Instructions to follow – Among the entries below, find the lines holding "regulated" and copy them.

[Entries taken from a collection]
* * * * * * *

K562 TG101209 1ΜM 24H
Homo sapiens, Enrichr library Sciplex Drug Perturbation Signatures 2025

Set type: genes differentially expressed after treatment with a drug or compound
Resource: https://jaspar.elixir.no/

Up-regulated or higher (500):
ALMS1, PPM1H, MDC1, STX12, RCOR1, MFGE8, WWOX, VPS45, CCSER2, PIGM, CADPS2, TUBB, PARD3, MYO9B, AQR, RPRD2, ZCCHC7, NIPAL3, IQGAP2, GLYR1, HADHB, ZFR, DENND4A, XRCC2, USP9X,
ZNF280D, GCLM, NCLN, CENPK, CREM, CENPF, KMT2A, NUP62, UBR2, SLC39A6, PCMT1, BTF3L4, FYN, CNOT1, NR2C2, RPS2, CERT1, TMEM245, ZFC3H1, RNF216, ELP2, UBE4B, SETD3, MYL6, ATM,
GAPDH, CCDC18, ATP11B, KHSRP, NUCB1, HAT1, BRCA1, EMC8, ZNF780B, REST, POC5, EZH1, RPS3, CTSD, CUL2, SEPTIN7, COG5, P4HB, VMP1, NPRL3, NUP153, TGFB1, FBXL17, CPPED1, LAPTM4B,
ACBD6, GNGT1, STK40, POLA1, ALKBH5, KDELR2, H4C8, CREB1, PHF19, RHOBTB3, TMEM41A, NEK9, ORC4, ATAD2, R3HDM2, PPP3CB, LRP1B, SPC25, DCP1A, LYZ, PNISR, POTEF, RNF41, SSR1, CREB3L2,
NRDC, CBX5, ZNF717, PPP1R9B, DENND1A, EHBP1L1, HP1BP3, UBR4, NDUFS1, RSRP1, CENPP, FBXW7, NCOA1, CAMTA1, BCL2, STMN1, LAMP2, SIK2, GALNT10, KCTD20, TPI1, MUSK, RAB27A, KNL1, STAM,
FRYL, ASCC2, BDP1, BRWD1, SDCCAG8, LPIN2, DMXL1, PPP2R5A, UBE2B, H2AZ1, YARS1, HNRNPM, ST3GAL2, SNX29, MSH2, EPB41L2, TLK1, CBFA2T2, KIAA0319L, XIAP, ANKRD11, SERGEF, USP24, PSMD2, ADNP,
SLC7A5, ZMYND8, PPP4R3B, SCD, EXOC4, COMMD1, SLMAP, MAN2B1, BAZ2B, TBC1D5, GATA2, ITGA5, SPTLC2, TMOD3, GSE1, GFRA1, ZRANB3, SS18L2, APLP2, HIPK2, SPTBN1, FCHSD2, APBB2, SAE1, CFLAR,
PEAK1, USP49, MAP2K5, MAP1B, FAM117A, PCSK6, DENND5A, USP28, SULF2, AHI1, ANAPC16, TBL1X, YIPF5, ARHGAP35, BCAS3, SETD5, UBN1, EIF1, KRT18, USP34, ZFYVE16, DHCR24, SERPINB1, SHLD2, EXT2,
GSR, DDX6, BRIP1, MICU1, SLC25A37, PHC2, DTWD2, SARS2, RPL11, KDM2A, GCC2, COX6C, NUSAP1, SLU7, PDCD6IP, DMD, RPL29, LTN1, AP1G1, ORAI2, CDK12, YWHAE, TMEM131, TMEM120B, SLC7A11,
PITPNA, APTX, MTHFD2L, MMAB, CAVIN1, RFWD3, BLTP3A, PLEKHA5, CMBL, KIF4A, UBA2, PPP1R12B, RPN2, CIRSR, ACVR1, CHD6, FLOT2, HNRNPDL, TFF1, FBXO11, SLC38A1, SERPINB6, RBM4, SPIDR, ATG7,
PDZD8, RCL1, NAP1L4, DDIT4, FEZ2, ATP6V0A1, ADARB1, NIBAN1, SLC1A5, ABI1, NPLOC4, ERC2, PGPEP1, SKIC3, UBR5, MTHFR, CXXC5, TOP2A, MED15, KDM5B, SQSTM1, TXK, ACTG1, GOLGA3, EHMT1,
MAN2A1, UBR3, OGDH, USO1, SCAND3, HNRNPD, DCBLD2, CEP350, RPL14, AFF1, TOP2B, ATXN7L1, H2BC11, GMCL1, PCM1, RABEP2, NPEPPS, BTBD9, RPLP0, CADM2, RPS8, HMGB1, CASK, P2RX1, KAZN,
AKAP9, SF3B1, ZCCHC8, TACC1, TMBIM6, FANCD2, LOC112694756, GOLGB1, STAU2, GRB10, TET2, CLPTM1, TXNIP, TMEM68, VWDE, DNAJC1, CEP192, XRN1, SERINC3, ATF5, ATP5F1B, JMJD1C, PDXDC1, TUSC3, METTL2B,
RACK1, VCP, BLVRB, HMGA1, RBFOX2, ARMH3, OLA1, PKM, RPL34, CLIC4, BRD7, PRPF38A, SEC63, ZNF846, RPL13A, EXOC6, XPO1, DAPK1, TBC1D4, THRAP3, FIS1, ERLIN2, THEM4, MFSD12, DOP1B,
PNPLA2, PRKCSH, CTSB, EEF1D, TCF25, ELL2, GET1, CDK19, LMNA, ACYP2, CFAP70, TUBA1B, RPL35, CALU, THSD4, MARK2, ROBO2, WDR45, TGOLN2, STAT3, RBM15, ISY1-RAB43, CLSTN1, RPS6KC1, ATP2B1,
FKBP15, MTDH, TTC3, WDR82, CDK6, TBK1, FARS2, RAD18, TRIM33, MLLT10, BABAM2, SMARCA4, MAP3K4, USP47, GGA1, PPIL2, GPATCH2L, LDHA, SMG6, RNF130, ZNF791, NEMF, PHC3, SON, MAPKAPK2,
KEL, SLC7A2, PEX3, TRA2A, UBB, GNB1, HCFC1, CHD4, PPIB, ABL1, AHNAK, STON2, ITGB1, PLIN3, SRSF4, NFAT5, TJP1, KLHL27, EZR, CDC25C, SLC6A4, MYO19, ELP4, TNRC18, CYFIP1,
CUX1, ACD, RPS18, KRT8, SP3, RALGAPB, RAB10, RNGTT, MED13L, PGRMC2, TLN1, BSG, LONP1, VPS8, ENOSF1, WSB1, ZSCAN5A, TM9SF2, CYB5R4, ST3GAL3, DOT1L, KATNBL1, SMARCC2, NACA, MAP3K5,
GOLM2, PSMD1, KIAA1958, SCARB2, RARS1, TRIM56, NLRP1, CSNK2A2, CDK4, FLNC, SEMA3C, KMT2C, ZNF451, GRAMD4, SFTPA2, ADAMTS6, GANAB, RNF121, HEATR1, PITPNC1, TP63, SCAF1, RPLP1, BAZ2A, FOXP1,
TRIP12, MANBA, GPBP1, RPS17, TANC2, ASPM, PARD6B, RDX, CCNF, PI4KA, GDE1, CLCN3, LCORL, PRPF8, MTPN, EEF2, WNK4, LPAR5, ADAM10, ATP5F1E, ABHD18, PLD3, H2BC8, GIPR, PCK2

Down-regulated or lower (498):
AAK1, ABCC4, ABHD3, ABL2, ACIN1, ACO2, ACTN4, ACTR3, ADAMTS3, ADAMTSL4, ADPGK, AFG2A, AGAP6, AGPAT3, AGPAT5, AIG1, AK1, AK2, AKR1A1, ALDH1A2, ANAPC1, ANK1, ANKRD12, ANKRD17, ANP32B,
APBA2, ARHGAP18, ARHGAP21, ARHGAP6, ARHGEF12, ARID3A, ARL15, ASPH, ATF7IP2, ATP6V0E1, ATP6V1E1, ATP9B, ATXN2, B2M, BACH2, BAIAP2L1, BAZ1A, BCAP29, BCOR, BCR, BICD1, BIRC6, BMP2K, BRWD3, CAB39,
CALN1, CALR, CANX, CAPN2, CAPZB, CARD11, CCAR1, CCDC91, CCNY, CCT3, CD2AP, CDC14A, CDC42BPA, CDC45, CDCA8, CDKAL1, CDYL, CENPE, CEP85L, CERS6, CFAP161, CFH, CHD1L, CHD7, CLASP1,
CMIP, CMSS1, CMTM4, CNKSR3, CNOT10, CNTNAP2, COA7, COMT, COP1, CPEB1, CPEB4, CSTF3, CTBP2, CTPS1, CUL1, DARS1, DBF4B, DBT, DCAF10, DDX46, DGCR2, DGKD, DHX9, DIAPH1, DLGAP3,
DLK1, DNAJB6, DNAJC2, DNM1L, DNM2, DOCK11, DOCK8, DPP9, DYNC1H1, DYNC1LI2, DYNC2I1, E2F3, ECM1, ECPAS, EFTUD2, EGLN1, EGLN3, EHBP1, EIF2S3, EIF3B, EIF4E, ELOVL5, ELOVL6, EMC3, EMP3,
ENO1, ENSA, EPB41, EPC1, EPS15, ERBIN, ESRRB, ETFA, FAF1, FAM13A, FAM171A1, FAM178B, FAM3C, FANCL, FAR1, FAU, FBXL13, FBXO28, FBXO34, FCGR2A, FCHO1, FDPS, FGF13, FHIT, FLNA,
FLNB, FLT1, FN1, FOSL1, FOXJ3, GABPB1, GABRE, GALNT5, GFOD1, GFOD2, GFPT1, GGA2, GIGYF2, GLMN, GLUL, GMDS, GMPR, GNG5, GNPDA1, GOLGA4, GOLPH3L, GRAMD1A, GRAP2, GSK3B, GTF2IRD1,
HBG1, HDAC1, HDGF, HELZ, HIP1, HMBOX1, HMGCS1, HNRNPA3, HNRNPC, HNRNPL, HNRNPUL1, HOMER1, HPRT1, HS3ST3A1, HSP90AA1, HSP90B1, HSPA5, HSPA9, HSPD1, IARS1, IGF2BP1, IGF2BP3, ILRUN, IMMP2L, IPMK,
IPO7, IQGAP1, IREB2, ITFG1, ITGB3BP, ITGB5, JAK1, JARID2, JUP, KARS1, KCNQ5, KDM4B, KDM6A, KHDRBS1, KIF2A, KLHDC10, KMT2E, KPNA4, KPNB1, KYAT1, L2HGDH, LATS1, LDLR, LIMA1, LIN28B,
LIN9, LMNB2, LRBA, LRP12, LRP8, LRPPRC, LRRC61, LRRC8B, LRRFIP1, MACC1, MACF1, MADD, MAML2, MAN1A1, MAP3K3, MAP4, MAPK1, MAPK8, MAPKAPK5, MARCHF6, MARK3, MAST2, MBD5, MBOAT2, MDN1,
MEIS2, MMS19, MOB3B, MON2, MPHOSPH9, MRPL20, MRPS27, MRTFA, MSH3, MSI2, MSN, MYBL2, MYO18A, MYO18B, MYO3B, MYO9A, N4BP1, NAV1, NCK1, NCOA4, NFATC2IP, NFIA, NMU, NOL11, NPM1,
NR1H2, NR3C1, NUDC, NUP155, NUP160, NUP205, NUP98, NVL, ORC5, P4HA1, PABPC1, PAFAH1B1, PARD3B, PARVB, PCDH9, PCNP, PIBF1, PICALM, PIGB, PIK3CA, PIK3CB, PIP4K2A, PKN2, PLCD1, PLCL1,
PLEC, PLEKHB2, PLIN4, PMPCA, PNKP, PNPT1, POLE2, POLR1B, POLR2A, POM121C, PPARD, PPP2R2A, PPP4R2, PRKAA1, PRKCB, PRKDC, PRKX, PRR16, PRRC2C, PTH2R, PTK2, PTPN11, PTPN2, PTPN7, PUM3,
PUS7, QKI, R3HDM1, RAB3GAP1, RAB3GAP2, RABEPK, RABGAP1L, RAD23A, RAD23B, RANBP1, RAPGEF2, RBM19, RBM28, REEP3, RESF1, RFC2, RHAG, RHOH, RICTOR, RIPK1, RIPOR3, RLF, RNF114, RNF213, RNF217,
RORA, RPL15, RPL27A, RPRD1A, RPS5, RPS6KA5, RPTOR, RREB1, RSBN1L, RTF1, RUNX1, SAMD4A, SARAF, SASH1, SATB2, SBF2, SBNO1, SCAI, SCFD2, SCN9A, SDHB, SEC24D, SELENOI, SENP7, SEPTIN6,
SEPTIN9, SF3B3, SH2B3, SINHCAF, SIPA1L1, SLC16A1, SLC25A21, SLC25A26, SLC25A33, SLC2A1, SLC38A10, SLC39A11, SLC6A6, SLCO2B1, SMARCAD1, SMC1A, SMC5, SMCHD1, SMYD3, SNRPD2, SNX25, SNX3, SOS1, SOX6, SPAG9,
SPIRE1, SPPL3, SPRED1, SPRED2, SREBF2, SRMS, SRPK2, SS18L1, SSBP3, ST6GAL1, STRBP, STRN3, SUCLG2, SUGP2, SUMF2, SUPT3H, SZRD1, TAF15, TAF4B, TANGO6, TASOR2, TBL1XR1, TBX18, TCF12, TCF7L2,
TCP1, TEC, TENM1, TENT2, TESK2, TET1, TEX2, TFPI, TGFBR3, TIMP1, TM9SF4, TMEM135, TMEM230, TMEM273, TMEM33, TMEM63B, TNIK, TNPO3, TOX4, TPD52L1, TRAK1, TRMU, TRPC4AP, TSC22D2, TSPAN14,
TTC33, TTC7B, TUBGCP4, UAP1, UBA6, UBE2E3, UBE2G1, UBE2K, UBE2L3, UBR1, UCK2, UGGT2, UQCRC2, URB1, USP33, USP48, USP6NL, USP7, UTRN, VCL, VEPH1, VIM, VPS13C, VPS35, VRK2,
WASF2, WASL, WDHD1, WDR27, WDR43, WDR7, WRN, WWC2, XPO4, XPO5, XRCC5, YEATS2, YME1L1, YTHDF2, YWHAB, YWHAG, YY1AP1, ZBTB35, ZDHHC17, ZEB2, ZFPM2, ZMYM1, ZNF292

* * * * * * *

Response area –
Up-regulated or higher (500):
Down-regulated or lower (498):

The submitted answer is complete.